- Exercise description: Find all lines below containing the string "Prephytoene" and return them.

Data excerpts
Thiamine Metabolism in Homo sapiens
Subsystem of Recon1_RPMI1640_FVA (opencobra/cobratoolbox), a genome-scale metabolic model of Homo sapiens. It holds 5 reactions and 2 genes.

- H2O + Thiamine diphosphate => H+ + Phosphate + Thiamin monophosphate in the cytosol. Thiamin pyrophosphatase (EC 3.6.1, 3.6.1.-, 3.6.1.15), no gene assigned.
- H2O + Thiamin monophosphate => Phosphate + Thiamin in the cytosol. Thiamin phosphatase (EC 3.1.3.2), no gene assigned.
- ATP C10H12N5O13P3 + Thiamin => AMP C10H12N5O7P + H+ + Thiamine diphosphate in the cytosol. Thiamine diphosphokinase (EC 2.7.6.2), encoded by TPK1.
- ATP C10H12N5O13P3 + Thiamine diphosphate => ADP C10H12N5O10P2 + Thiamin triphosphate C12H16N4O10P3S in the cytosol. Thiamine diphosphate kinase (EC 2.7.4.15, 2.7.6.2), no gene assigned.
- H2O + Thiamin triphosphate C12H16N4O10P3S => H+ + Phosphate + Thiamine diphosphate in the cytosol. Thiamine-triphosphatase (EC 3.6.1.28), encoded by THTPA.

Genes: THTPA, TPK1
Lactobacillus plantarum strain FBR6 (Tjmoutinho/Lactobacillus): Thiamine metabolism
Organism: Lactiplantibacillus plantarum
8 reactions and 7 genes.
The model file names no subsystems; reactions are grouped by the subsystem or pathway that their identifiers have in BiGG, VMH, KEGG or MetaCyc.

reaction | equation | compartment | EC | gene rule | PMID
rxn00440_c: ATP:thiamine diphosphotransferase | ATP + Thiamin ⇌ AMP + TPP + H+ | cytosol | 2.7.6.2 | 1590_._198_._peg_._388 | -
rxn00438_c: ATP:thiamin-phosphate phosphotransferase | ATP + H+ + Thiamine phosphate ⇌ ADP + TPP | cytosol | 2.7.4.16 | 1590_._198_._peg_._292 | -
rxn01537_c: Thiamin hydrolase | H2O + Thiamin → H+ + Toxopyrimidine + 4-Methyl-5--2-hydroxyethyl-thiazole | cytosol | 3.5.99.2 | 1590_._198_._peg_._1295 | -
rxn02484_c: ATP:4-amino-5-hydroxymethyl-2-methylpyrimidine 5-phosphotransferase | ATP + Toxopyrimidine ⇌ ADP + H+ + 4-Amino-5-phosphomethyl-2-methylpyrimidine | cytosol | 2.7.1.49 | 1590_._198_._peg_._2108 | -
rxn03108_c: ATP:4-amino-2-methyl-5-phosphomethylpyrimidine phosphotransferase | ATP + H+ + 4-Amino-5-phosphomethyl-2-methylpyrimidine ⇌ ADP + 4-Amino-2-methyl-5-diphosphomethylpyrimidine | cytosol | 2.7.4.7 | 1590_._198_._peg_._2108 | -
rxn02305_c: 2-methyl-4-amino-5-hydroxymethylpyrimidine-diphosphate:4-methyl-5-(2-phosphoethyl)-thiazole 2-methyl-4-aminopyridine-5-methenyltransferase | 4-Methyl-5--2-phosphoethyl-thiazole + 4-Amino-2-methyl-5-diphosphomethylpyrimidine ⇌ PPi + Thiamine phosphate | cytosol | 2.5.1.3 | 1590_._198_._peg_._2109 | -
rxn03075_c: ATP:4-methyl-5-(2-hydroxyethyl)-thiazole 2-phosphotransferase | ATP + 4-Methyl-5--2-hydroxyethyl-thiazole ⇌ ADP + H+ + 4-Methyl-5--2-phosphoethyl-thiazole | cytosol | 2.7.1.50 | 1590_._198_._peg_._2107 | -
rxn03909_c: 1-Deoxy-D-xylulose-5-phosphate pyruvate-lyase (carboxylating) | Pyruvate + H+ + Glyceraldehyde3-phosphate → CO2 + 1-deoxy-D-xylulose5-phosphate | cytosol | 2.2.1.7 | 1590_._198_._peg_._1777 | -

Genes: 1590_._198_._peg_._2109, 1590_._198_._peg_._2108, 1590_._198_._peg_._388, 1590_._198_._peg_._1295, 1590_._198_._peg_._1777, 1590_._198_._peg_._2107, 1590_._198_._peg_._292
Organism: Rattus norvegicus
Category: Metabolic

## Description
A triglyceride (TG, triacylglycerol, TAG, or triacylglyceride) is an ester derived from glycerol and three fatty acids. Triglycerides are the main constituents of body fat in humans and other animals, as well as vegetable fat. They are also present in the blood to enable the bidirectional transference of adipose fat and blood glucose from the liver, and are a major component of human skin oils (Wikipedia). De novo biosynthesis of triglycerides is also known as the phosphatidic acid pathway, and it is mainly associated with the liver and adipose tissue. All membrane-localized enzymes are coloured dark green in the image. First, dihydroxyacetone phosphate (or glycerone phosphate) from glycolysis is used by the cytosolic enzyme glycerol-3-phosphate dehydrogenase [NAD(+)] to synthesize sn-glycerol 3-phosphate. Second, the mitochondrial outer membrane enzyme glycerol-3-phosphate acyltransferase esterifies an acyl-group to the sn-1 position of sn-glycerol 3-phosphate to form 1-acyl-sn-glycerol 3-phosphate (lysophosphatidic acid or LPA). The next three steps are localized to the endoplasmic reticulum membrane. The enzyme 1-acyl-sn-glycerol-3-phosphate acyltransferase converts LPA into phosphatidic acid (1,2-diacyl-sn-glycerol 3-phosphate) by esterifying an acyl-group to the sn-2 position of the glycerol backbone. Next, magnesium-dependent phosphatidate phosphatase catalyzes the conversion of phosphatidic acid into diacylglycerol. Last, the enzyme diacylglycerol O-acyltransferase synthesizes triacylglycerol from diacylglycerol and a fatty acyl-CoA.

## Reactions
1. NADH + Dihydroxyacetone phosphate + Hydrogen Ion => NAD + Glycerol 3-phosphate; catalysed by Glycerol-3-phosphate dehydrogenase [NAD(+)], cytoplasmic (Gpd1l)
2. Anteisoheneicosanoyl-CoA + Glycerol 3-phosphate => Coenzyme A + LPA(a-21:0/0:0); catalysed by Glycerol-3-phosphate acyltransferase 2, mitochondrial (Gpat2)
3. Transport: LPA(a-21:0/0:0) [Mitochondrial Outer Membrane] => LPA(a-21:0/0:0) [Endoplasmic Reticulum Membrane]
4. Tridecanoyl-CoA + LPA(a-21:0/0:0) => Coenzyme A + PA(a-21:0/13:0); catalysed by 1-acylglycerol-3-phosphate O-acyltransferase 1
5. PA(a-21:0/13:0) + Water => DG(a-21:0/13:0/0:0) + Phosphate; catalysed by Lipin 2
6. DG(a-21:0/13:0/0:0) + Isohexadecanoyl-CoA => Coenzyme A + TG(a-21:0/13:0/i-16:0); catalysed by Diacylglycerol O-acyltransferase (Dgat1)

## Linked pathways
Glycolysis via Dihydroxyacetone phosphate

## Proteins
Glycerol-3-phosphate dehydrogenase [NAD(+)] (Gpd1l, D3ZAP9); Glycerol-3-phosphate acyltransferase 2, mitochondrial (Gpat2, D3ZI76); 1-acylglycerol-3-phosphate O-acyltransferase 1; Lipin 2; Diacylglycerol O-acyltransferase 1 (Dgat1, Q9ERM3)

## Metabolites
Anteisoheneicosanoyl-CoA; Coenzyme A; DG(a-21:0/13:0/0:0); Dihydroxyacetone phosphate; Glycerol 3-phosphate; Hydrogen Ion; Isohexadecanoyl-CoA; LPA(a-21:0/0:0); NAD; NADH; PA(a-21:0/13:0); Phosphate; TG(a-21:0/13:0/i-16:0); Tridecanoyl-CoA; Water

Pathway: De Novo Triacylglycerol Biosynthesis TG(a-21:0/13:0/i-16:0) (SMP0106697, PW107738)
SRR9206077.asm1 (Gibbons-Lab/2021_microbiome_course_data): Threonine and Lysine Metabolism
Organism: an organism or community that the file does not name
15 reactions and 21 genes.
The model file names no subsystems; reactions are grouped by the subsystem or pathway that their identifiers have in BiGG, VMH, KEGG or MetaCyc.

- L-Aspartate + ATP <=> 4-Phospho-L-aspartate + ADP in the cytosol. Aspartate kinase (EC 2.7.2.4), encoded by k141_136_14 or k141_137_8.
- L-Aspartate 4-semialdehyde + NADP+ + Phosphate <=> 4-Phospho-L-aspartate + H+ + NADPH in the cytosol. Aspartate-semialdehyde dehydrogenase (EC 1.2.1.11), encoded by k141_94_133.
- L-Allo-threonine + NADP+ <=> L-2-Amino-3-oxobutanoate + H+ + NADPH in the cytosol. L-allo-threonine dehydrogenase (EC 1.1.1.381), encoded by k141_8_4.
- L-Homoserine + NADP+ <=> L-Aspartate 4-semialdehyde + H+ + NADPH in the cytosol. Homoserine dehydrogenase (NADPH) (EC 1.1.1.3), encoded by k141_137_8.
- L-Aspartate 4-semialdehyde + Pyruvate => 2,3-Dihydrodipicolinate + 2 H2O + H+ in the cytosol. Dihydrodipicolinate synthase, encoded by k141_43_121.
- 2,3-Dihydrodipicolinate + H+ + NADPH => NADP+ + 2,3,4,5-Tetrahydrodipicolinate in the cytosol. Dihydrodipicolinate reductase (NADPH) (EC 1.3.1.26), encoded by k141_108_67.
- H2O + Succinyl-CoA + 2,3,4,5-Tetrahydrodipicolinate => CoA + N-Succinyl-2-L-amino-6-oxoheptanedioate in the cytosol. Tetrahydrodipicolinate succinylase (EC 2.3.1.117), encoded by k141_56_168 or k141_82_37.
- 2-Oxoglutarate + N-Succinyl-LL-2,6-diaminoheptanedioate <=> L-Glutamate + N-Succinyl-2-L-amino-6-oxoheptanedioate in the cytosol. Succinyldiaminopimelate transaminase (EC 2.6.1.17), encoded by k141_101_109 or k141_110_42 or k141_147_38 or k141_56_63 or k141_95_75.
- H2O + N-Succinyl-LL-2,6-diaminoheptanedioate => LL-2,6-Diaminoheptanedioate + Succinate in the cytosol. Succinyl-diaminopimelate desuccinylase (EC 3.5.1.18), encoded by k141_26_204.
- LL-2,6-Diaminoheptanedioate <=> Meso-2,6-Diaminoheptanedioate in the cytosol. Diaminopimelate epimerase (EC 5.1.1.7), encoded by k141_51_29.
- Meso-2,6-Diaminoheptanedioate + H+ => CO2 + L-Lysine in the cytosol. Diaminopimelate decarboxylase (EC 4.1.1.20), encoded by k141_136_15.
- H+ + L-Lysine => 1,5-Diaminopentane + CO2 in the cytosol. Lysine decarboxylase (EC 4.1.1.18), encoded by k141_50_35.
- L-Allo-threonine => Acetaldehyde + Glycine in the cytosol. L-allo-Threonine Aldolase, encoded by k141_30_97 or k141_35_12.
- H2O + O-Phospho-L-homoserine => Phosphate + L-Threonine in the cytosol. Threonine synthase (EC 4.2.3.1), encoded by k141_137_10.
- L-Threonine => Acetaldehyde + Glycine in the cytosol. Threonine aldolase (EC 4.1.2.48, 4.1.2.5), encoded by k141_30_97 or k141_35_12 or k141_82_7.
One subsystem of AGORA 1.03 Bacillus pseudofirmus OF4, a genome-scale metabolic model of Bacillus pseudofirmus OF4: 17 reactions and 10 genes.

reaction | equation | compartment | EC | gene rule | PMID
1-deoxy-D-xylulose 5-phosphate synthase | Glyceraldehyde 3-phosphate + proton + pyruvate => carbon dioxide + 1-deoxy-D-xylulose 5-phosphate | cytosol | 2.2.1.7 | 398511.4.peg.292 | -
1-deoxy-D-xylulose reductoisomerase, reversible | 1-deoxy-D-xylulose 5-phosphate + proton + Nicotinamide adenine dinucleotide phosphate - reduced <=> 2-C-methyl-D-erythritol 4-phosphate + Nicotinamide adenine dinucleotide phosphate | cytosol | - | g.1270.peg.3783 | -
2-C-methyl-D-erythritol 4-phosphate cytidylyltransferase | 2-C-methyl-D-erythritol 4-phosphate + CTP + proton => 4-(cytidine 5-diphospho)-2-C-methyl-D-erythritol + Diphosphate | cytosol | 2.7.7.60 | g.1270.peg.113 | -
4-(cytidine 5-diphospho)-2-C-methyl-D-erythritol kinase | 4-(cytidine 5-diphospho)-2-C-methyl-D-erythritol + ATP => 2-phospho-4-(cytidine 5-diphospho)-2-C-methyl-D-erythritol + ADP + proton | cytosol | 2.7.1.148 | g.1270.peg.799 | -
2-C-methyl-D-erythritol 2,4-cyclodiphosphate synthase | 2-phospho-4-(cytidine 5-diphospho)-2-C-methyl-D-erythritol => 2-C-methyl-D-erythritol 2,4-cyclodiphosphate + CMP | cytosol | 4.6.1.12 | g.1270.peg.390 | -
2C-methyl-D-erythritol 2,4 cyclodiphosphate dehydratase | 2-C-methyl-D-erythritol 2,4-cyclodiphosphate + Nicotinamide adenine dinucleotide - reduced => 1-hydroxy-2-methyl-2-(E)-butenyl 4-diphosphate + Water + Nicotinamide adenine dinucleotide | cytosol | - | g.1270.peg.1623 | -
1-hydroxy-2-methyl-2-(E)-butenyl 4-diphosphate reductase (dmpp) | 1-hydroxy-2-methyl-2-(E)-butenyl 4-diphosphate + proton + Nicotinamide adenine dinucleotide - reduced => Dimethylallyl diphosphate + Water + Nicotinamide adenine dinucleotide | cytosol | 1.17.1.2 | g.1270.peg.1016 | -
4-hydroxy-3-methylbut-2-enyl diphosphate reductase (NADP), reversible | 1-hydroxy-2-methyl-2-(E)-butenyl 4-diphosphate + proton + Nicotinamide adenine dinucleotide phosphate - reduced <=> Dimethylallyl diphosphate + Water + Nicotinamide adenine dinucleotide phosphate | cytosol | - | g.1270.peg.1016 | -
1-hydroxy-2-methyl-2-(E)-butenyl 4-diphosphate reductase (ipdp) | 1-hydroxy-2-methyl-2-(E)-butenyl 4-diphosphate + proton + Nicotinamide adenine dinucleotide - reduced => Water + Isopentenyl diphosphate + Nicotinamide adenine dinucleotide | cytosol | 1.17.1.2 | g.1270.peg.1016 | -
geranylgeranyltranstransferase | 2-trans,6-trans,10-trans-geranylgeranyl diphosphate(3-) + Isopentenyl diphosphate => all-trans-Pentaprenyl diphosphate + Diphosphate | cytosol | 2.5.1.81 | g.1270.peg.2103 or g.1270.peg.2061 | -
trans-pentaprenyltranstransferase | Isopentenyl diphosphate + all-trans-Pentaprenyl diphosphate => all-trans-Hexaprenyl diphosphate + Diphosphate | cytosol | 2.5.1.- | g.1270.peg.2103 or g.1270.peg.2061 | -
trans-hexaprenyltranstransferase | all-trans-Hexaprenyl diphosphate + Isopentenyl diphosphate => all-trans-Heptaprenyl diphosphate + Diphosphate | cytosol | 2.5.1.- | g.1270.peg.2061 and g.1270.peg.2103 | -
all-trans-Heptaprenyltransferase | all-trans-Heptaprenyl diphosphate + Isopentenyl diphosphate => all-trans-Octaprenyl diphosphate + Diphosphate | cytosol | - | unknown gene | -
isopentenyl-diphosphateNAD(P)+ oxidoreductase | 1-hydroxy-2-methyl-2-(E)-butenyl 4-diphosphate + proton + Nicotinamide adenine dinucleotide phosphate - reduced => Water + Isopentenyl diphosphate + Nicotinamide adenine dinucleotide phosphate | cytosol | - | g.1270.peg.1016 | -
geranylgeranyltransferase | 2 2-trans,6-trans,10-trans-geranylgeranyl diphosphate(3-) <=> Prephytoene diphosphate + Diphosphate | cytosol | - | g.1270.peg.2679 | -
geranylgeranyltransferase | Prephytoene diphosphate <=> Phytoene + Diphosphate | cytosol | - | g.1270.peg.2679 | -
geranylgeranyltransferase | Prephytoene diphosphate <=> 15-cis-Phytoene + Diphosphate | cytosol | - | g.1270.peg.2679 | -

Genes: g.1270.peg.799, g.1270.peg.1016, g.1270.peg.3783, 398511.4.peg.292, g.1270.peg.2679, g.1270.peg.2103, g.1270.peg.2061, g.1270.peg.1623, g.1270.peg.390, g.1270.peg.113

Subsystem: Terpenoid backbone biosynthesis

- Exercise result:
geranylgeranyltransferase | 2 2-trans,6-trans,10-trans-geranylgeranyl diphosphate(3-) <=> Prephytoene diphosphate + Diphosphate | cytosol | - | g.1270.peg.2679 | -
geranylgeranyltransferase | Prephytoene diphosphate <=> Phytoene + Diphosphate | cytosol | - | g.1270.peg.2679 | -
geranylgeranyltransferase | Prephytoene diphosphate <=> 15-cis-Phytoene + Diphosphate | cytosol | - | g.1270.peg.2679 | -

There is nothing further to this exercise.